The Creeping



It’s too much to be a coincidence,” Sam says for the third time. I slump in the passenger seat and cover my face. Since we left the library, I’ve been trying to stitch my words into anything believable, anything less horrible than the evil taking shape in Savage. Griever warned us, didn’t she? She said I’d wish to be blind if I kept looking in Savage’s dark corners. I’m not ready to gouge my eyes out, but I’m close.

Sam turns onto the two-lane highway heading toward Old Savage Cemetery.

“Wait a sec, let me get this straight. I almost lost it in the library I’m so eeked out, and now you’re taking me to the cemetery?” Zoey asks, a nervous laugh fluting her voice. “We should be heading home to pack. We should be booking it to make the first flight to Chi-town to stay with Stella’s whorebag of a mother. And I mean whorebag in the worst way possible.” She leans forward and wraps her arms around me and the seat. I hug her arms back; Zoey took my mother leaving me almost as hard as I did.

“There could be more little girls, Zo. The newspaper archives weren’t complete. If we find a bunch of headstones for kids, then that’s even more of a pattern to show Shane,” I explain as she rests her chin on my shoulder.

“Otherwise he’ll say it’s a coincidence or that it doesn’t mean anything,” Sam adds.

Zoey pops up and wags a finger triumphantly. “But what if the families never added a headstone? Hello? No kiddie corpse, no grave, mathemagicians.”

Sam tilts his head, mulling it over. “That’s possible, I guess. But I bet that if families held out hope, they’d still want their daughter to have a headstone in the family plot.”

Zoey stomps her heel against the back of the driver’s seat. “Fine, but at the first sign of any monsters, I’m out. I just wish the Savage PD wasn’t so epically snowballs incompetent. I’m not effing Nancy Drew.”

The sky darkens as we get closer—kind of an ominous sign—and tiny drops of rain speckle the highway. The air in the wagon sweats. I wrap my hair in a knot on the nape of my neck and concentrate on deep, calming breaths.

As we come to a stop on the gravel lot adjacent to the cemetery, Zoey says, “About all this monster randomness, nothing like that actually exists, right?” She sounds young and scared.

“No, Zo. Of course not,” I say, my stomach flip-flopping in a way it wouldn’t have if she’d asked me a week ago.

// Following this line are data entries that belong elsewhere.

reaction | equation | compartment | EC | gene rule | PMID
Ornithine transport via ABC system (periplasm) | ATP [cytosol] + H2O [cytosol] + Ornithine [periplasm] => ADP [cytosol] + H+ [cytosol] + Ornithine [cytosol] + Phosphate [cytosol] | several | 3.6.3.21 | k141_3_3 or (k141_22_4 and k141_22_5) or (k141_22_5 and k141_29_131) or (k141_29_131 and k141_3_3) or (k141_21_15 and k141_29_127 and k141_29_34) or (k141_22_3 and k141_22_5 and k141_29_131) | -
Phosphatidate transport via ABC system (n-C12:0, periplasm) | ATP [cytosol] + H2O [cytosol] + 1,2-didodecanoyl-sn-glycerol 3-phosphate [cytosol] => ADP [cytosol] + H+ [cytosol] + 1,2-didodecanoyl-sn-glycerol 3-phosphate [periplasm] + Phosphate [cytosol] | several | - | k141_6_13 or k141_6_14 | -
Phosphatidate transport via ABC system (n-C14:0, periplasm) | ATP [cytosol] + H2O [cytosol] + 1,2-ditetradecanoyl-sn-glycerol 3-phosphate [cytosol] => ADP [cytosol] + H+ [cytosol] + 1,2-ditetradecanoyl-sn-glycerol 3-phosphate [periplasm] + Phosphate [cytosol] | several | - | k141_6_13 or k141_6_14 | -
Phosphatidate transport via ABC system (n-C14:1, periplasm) | ATP [cytosol] + H2O [cytosol] + 1,2-ditetradec-7-enoyl-sn-glycerol 3-phosphate [cytosol] => ADP [cytosol] + H+ [cytosol] + 1,2-ditetradec-7-enoyl-sn-glycerol 3-phosphate [periplasm] + Phosphate [cytosol] | several | - | k141_6_13 or k141_6_14 | -
Phosphatidate transport via ABC system (n-C16:0, periplasm) | ATP [cytosol] + H2O [cytosol] + 1,2-dihexadecanoyl-sn-glycerol 3-phosphate [cytosol] => ADP [cytosol] + H+ [cytosol] + 1,2-dihexadecanoyl-sn-glycerol 3-phosphate [periplasm] + Phosphate [cytosol] | several | - | k141_6_13 or k141_6_14 | -
Phosphatidate transport via ABC system (n-C16:1, periplasm) | ATP [cytosol] + H2O [cytosol] + 1,2-dihexadec-9-enoyl-sn-glycerol 3-phosphate [cytosol] => ADP [cytosol] + H+ [cytosol] + 1,2-dihexadec-9-enoyl-sn-glycerol 3-phosphate [periplasm] + Phosphate [cytosol] | several | - | k141_6_13 or k141_6_14 | -
Phosphatidate transport via ABC system (n-C18:0, periplasm) | ATP [cytosol] + H2O [cytosol] + 1,2-dioctadecanoyl-sn-glycerol 3-phosphate [cytosol] => ADP [cytosol] + H+ [cytosol] + 1,2-dioctadecanoyl-sn-glycerol 3-phosphate [periplasm] + Phosphate [cytosol] | several | - | k141_6_13 or k141_6_14 | -
Phosphatidate transport via ABC system (n-C18:1, periplasm) | ATP [cytosol] + H2O [cytosol] + 1,2-dioctadec-11-enoyl-sn-glycerol 3-phosphate [cytosol] => ADP [cytosol] + H+ [cytosol] + 1,2-dioctadec-11-enoyl-sn-glycerol 3-phosphate [periplasm] + Phosphate [cytosol] | several | - | k141_6_13 or k141_6_14 | -
Path2Models BMID000000140765: Valine, leucine and isoleucine biosynthesis
Organism: Agrobacterium tumefaciens (strain C58 / ATCC 33970)
24 reactions and 17 genes.
The model assigns no subsystems; reactions are grouped by the KEGG pathway of their KEGG reaction. Arrows are two-way because the pipeline did not curate directions.

1. R03898 (MNXR15483_i), EC 4.2.1.35
   H2O + citraconate(2-) ⇌ D-erythro-3-methylmalate(2-)  (intracellular)
   Genes: leuC [Atu2709] or leuD [Atu2790]

2. (2R,3S)-3-methylmalate:NAD+ oxidoreductase (MNXR14719_i), EC 1.1.1.85, 1.1.1.n5
   NADH(2-) + CO(2) + 2-oxobutanoate ⇌ D-erythro-3-methylmalate(2-) + NAD(+)  (intracellular)
   Genes: leuB [Atu2791]

3. 3-Isopropylmalate:NAD+ oxidoreductase (MNXR3132_i), EC 1.1.1.85
   H(+) + NADH(2-) + (2S)-2-isopropyl-3-oxosuccinate(2-) ⇌ NAD(+) + (2R,3S)-3-isopropylmalate(2-)  (intracellular)
   Genes: leuB [Atu2791]

4. 3-Isopropylmalate hydro-lyase (MNXR3133_i), EC 4.2.1.33
   (2R,3S)-3-isopropylmalate(2-) ⇌ 2-isopropylmaleate(2-) + H2O  (intracellular)
   Genes: leuC [Atu2709] or leuD [Atu2790]

5. 2-Isopropylmalate hydro-lyase (MNXR3134_i), EC 4.2.1.33
   (2S)-2-isopropylmalate(2-) ⇌ 2-isopropylmaleate(2-) + H2O  (intracellular)
   Genes: leuC [Atu2709] or leuD [Atu2790]

6. L-leucine:NAD+ oxidoreductase (deaminating) (MNXR5732_i), EC 1.4.1.9
   H(+) + NADH(2-) + NH4(+) + 4-methyl-2-oxopentanoate ⇌ L-leucine zwitterion + H2O + NAD(+)  (intracellular)
   Genes: ATU_RS04290 [Atu0871]

7. L-Leucine:2-oxoglutarate aminotransferase (MNXR31792_i), EC 2.6.1.42, 2.6.1.6, 2.6.1.67
   4-methyl-2-oxopentanoate + L-glutamate ⇌ L-leucine zwitterion + 2-oxoglutarate  (intracellular)
   Genes: ATU_RS04290 [Atu0871]

8. L-Valine:2-oxoglutarate aminotransferase (MNXR32586_i), EC 2.6.1.42, 2.6.1.6
   3-methyl-2-oxobutanoate + L-glutamate ⇌ L-valine zwitterion + 2-oxoglutarate  (intracellular)
   Genes: ATU_RS04290 [Atu0871]

9. L-Isoleucine:2-oxoglutarate aminotransferase (MNXR31743_i), EC 2.6.1.42, 2.6.1.67
   2-oxoglutarate + L-isoleucine zwitterion ⇌ (S)-3-methyl-2-oxovalerate + L-glutamate  (intracellular)
   Genes: ATU_RS04290 [Atu0871]

10. (R)-2,3-Dihydroxy-3-methylpentanoate hydro-lyase (MNXR1536_i), EC 4.2.1.9
   H2O + (S)-3-methyl-2-oxovalerate ⇌ (2R,3R)-2,3-dihydroxy-3-methylpentanoate  (intracellular)
   Genes: ilvD [Atu1918] or ATU_RS13315 [Atu2736] or ATU_RS14860 [Atu3219] or araD [Atu3971]

11. (R)-2,3-Dihydroxy-3-methylpentanoate:NADP+ oxidoreductase (isomerizing) (MNXR15892_i), EC 1.1.1.86
   H(+) + (R)-3-hydroxy-3-methyl-2-oxopentanoate + NADPH ⇌ (2R,3R)-2,3-dihydroxy-3-methylpentanoate + NADP(+)  (intracellular)
   Genes: ilvC [Atu2019]

12. (R)-2,3-Dihydroxy-3-methylbutanoate:NADP+ oxidoreductase (isomerizing) (MNXR15675_i), EC 1.1.1.86
   H(+) + 3-hydroxy-3-methyl-2-oxobutanoate + NADPH ⇌ NADP(+) + 2,3-dihydroxy-3-methylbutanoate  (intracellular)
   Genes: ilvC [Atu2019]

13. 2,3-Dihydroxy-3-methylbutanoate hydro-lyase (MNXR1535_i), EC 4.2.1.9
   2,3-dihydroxy-3-methylbutanoate ⇌ H2O + 3-methyl-2-oxobutanoate  (intracellular)
   Genes: ilvD [Atu1918] or ATU_RS13315 [Atu2736] or ATU_RS14860 [Atu3219] or araD [Atu3971]

14. acetyl-CoA:3-methyl-2-oxobutanoate C-acetyltransferase (thioester-hydrolysing, carboxymethyl-forming) (MNXR3135_i), EC 2.3.3.13, 4.1.3.12
   H2O + acetyl-CoA(4-) + 3-methyl-2-oxobutanoate ⇌ H(+) + CoA + (2S)-2-isopropylmalate(2-)  (intracellular)
   Genes: leuA [Atu2264]

15. L-Valine:pyruvate aminotransferase (MNXR5342_i), EC 2.6.1.66
   3-methyl-2-oxobutanoate + L-alanine zwitterion ⇌ L-valine zwitterion + pyruvate  (intracellular)
   Genes: ATU_RS04290 [Atu0871]

16. pyruvate:2-oxobutanoate acetaldehydetransferase (decarboxylating) (MNXR385_i), EC 2.2.1.6, 4.1.3.18
   H(+) + 2-oxobutanoate + pyruvate ⇌ (S)-2-hydroxy-2-ethyl-3-oxobutanoate + CO(2)  (intracellular)
   Genes: ilvN [Atu2035] or ATU_RS09945 [Atu2036] or ATU_RS10390 [Atu2128] or ATU_RS24540 [Atu5123]

17. (S)-2-Aceto-2-hydroxybutanoate:NADP+ oxidoreductase (isomerizing) (MNXR15893_i), EC 1.1.1.86, 5.4.99.3
   (S)-2-hydroxy-2-ethyl-3-oxobutanoate ⇌ (R)-3-hydroxy-3-methyl-2-oxopentanoate  (intracellular)
   Genes: ilvC [Atu2019]

18. pyruvate:pyruvate acetaldehydetransferase (decarboxylating) (MNXR392_i), EC 2.2.1.6, 4.1.3.18
   H(+) + 2 pyruvate ⇌ CO(2) + 2-acetyllactate  (intracellular)
   Genes: ilvN [Atu2035] or ATU_RS09945 [Atu2036] or ATU_RS10390 [Atu2128] or ATU_RS24540 [Atu5123]

19. 2-Acetolactate methylmutase (MNXR6714_i), EC 1.1.1.86, 5.4.99.3
   3-hydroxy-3-methyl-2-oxobutanoate ⇌ 2-acetyllactate  (intracellular)
   Genes: ilvC [Atu2019]

20. R01652 (MNXR3962_i), EC 1.1.1.85
   H(+) + (2S)-2-isopropyl-3-oxosuccinate(2-) ⇌ CO(2) + 4-methyl-2-oxopentanoate  (intracellular)
   Genes: leuB [Atu2791]

21. L-Valine:NAD+ oxidoreductase(deaminating) (MNXR14818_i), EC 1.4.1.23, 1.4.1.9
   H(+) + NADH(2-) + NH4(+) + 3-methyl-2-oxobutanoate ⇌ L-valine zwitterion + H2O + NAD(+)  (intracellular)
   Genes: ATU_RS04290 [Atu0871]

22. L-Isoleucine:NAD+ oxidoreductase(deaminating) (MNXR14982_i), EC 1.4.1.9
   H2O + L-isoleucine zwitterion + NAD(+) ⇌ H(+) + NADH(2-) + NH4(+) + (S)-3-methyl-2-oxovalerate  (intracellular)
   Genes: ATU_RS04290 [Atu0871]

23. L-threonine ammonia-lyase (2-oxobutanoate-forming) (MNXR5058_i), EC 4.3.1.19
   NH4(+) + 2-oxobutanoate ⇌ L-threonine zwitterion  (intracellular)
   Genes: ilvA [Atu1205] or ATU_RS13310 [Atu2735] or eutB [Atu4759]

24. (R)-2-Methylmalate hydro-lyase (MNXR7636_i), EC 4.2.1.35
   H2O + citraconate(2-) ⇌ D-citramalate(2-)  (intracellular)
   Genes: leuC [Atu2709] or leuD [Atu2790]

Genes: ilvA, ATU_RS13310, eutB, ATU_RS04290, leuC, leuD, leuB, ilvC, leuA, ilvD, ATU_RS13315, ATU_RS14860, araD, ilvN, ATU_RS09945, ATU_RS10390, ATU_RS24540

She leans forward, tugging on my sleeve. “So why were you talking about monsters? Why did that dumpy old lady mention them? Why were we hunting them?” Panic makes her pitch rise.

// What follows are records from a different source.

A KEGG organism pathway
Organism: Endosymbiont of Rhynchophorus ferrugineus (Prokaryotes > Bacteria > other Gammaproteobacteria > Nardonella)
Only part of this genome's gene assignments is listed here.

Genes
* rpoA (NARRFE1_01800): DNA-directed RNA polymerase subunit alpha [K03040; EC 2.7.7.6]
* rpoB (NARRFE1_01500): DNA-directed RNA polymerase subunit beta [K03043; EC 2.7.7.6]
* rpoC (NARRFE1_01510): DNA-directed RNA polymerase subunit beta' [K03046; EC 2.7.7.6]

The pathway described above: RNA polymerase - Endosymbiont of Rhynchophorus ferrugineus
KEGG pathway eor03020
Class: Genetic Information Processing > Transcription
One subsystem of output (mishakula-group/BioEMMA_article), a genome-scale metabolic model of an organism or community that the file does not name: 5 reactions and 5 genes.

reaction | equation | compartment | EC | gene rule | PMID
GTP 7,8-8,9-dihydrolase (diphosphate-forming) | 3 H2O + GTP → PPi + 3 H+ + Formate + 2,5-Diamino-6-(5'-phosphoribosylamino)-4-pyrimidineone | cytosol | 3.5.4.25 | BJKHBEAE_02923 | -
2,5-Diamino-6-hydroxy-4-(5-phosphoribosylamino)-pyrimidine 2-aminohydrolase | H2O + H+ + 2,5-Diamino-6-(5'-phosphoribosylamino)-4-pyrimidineone → NH3 + 5-Amino-6--5-phosphoribosylaminouracil | cytosol | 3.5.4.26 | BJKHBEAE_02480 | -
5-amino-6-(5-phosphoribitylamino)uracil:NADP+ 1'-oxidoreductase | NADP + 5-Amino-6--5-phosphoribitylaminouracil ⇌ H+ + NADPH + 5-Amino-6--5-phosphoribosylaminouracil | cytosol | 1.1.1.193 | BJKHBEAE_02480 | -
2,5-diamino-6-ribitylamino-4(3H)-pyrimidinone 5'-phosphate deaminase | H2O + H+ + 2,5-diamino-6-ribitylamino-4(3H)-pyrimidinone 5'-phosphate → NH3 + 5-Amino-6--5-phosphoribitylaminouracil | cytosol | 3.5.4.26 | BJKHBEAE_02480 | -
pyrimidine phosphatase | H2O + 5-Amino-6--5-phosphoribitylaminouracil → Phosphate + 4--1-D-Ribitylamino-5-aminouracil | cytosol | 3.1.3.104 | BJKHBEAE_00559 or BJKHBEAE_00581 or BJKHBEAE_03088 | -

Subsystem: toxoflavin biosynthesis
106. 3-oxoacyl-[acyl-carrier-protein] synthase (n-C12:0), EC 2.3.1.86
   H+ + Malonyl-[acyl-carrier protein] + Decanoyl-ACP (n-C10:0ACP) -> acyl carrier protein + 3-Oxododecanoyl-[acyl-carrier protein] + CO2  (cytosol)
   Genes: g.2602.peg.1204 and g.2602.peg.1787

107. 3-oxoacyl-[acyl-carrier-protein] reductase (n-C12:0), EC 1.1.1.100, 2.3.1.-, 2.3.1.85
   H+ + NADPH + 3-Oxododecanoyl-[acyl-carrier protein] <-> (R)-3-Hydroxydodecanoyl-[acyl-carrier protein] + NADP+  (cytosol)
   Genes: g.2602.peg.661 or g.2602.peg.1305 or g.2602.peg.466

108. 3-hydroxyacyl-[acyl-carrier-protein] dehydratase (n-C12:0), EC 2.3.1.-, 2.3.1.85, 2.3.1.86
   (R)-3-Hydroxydodecanoyl-[acyl-carrier protein] -> H2O + trans-Dodec-2-enoyl-[acyl-carrier protein]  (cytosol)

109. enoyl-[acyl-carrier-protein] reductase (NADH) (n-C12:0), EC 2.3.1.-
   H+ + trans-Dodec-2-enoyl-[acyl-carrier protein] + NADH -> Dodecanoyl-ACP (n-C12:0ACP) + NAD+  (cytosol)

Genes: g.2602.peg.661, g.2602.peg.466, g.2602.peg.1305, g.2602.peg.1204, g.2602.peg.1787

Subsystem: Fatty acid synthesis
One subsystem of Lactobacillus reuteri strain KLR2007 (Tjmoutinho/Lactobacillus), a genome-scale metabolic model of Limosilactobacillus reuteri: 8 reactions and 14 genes.
The model file names no subsystems; reactions are grouped by the subsystem or pathway that their identifiers have in BiGG, VMH, KEGG or MetaCyc.

1. (R)-Lactate:ferricytochrome-c 2-oxidoreductase, EC 1.1.2.4
   2 Cytochrome c3+ + D-Lactate ⇌ Pyruvate + 2 H+ + 2 Cytochrome c2+  (cytosol)
   Genes: 1598_._298_._peg_._113 or 1598_._298_._peg_._151 or 1598_._298_._peg_._776 or 1598_._298_._peg_._898

2. ATP:pyruvate,water phosphotransferase, EC 2.7.9.2
   H2O + ATP + Pyruvate → Phosphate + AMP + Phosphoenolpyruvate + 3 H+  (cytosol)
   Genes: 1598_._298_._peg_._31 or 1598_._298_._peg_._32

3. (R)-Lactate:NAD+ oxidoreductase, EC 1.1.1.28
   NAD + D-Lactate ⇌ NADH + Pyruvate + H+  (cytosol)
   Genes: (1598_._298_._peg_._113 or 1598_._298_._peg_._151 or 1598_._298_._peg_._776 or 1598_._298_._peg_._898) or (1598_._298_._peg_._113 or 1598_._298_._peg_._151 or 1598_._298_._peg_._776 or 1598_._298_._peg_._898)

4. (S)-Lactate:ferricytochrome-c 2-oxidoreductase, EC 1.1.2.3
   2 Cytochrome c3+ + L-Lactate ⇌ Pyruvate + 2 H+ + 2 Cytochrome c2+  (cytosol)
   Genes: 1598_._298_._peg_._137 or 1598_._298_._peg_._444 or 1598_._298_._peg_._599 or 1598_._298_._peg_._650

5. oxaloacetate carboxy-lyase (pyruvate-forming), EC 1.1.1.38, 1.1.1.40, 4.1.1.112
   Oxaloacetate + H+ → CO2 + Pyruvate  (cytosol)
   Genes: 1598_._298_._peg_._657

6. (S)-malate:NAD+ oxidoreductase (decarboxylating), EC 1.1.1.38, 1.1.1.39
   NAD + L-Malate → NADH + CO2 + Pyruvate  (cytosol)
   Genes: 1598_._298_._peg_._1962

7. diphosphate:acetate phosphotransferase, EC 2.7.2.12
   PPi + Acetate ⇌ Phosphate + Acetylphosphate  (cytosol)
   Genes: 1598_._298_._peg_._1407

8. (S)-lactate acetaldehyde-lyase (formate-forming), EC 4.1.2.36
   L-Lactate ⇌ Formate + Acetaldehyde  (cytosol)
   Genes: 1598_._298_._peg_._1279

Genes: 1598_._298_._peg_._113, 1598_._298_._peg_._151, 1598_._298_._peg_._776, 1598_._298_._peg_._898, 1598_._298_._peg_._31, 1598_._298_._peg_._32, 1598_._298_._peg_._657, 1598_._298_._peg_._137, 1598_._298_._peg_._444, 1598_._298_._peg_._599, 1598_._298_._peg_._650, 1598_._298_._peg_._1962, 1598_._298_._peg_._1407, 1598_._298_._peg_._1279

Subsystem: Pyruvate metabolism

Sam twists to face her. “People are always looking for someone or something to blame for the bad that happens. It’s just the scariest thing people can think up.”

He probably can’t see it, but I can spot her vulnerability fading as she tips her head and blinks lazily at him. “It’s not the scariest thing I can think of,” she says smoothly.

“What do you mean?” I ask, suspicious.

“The devil,” she says in a singsong voice, slipping out of the car, into the rain.

A white-hot flash of anger sears through me. Zoey knows it freaks me out to talk about stuff like that, especially here, of all places. Our one and only major fight—more like all-out war—was over her insisting that we use a Ouija board to—get this—contact Jeanie’s ghost on Halloween night freshman year.

I jump out of the car and shout, “Why would you say that? We’re about to go searching through a graveyard, Zo. Why can’t you ever keep your big mouth shut?”

She stops abruptly; her white tank top already has Dalmatian spots from the rain. In the dim light her edges blur, making her a shimmery specter under the iron heart of the cemetery gate. She calls over her shoulder, “Isn’t the devil just the ultimate monster?” A chill travels up my spine.

“You sure you want to do this?” Sam says at my side, making me start. I nod a little and then grab his hand, lacing my fingers with his, trying to feel his skin on mine more than I feel scared.

Zoey disappears into the cemetery, after tapping the heart, and we follow. “Talking about supernatural phenomena still freaks you out, huh?” Sam asks. I try to focus on a gray van and a beige four-door parked at the opposite end of the lot. Most likely deserted cars from the last kegger.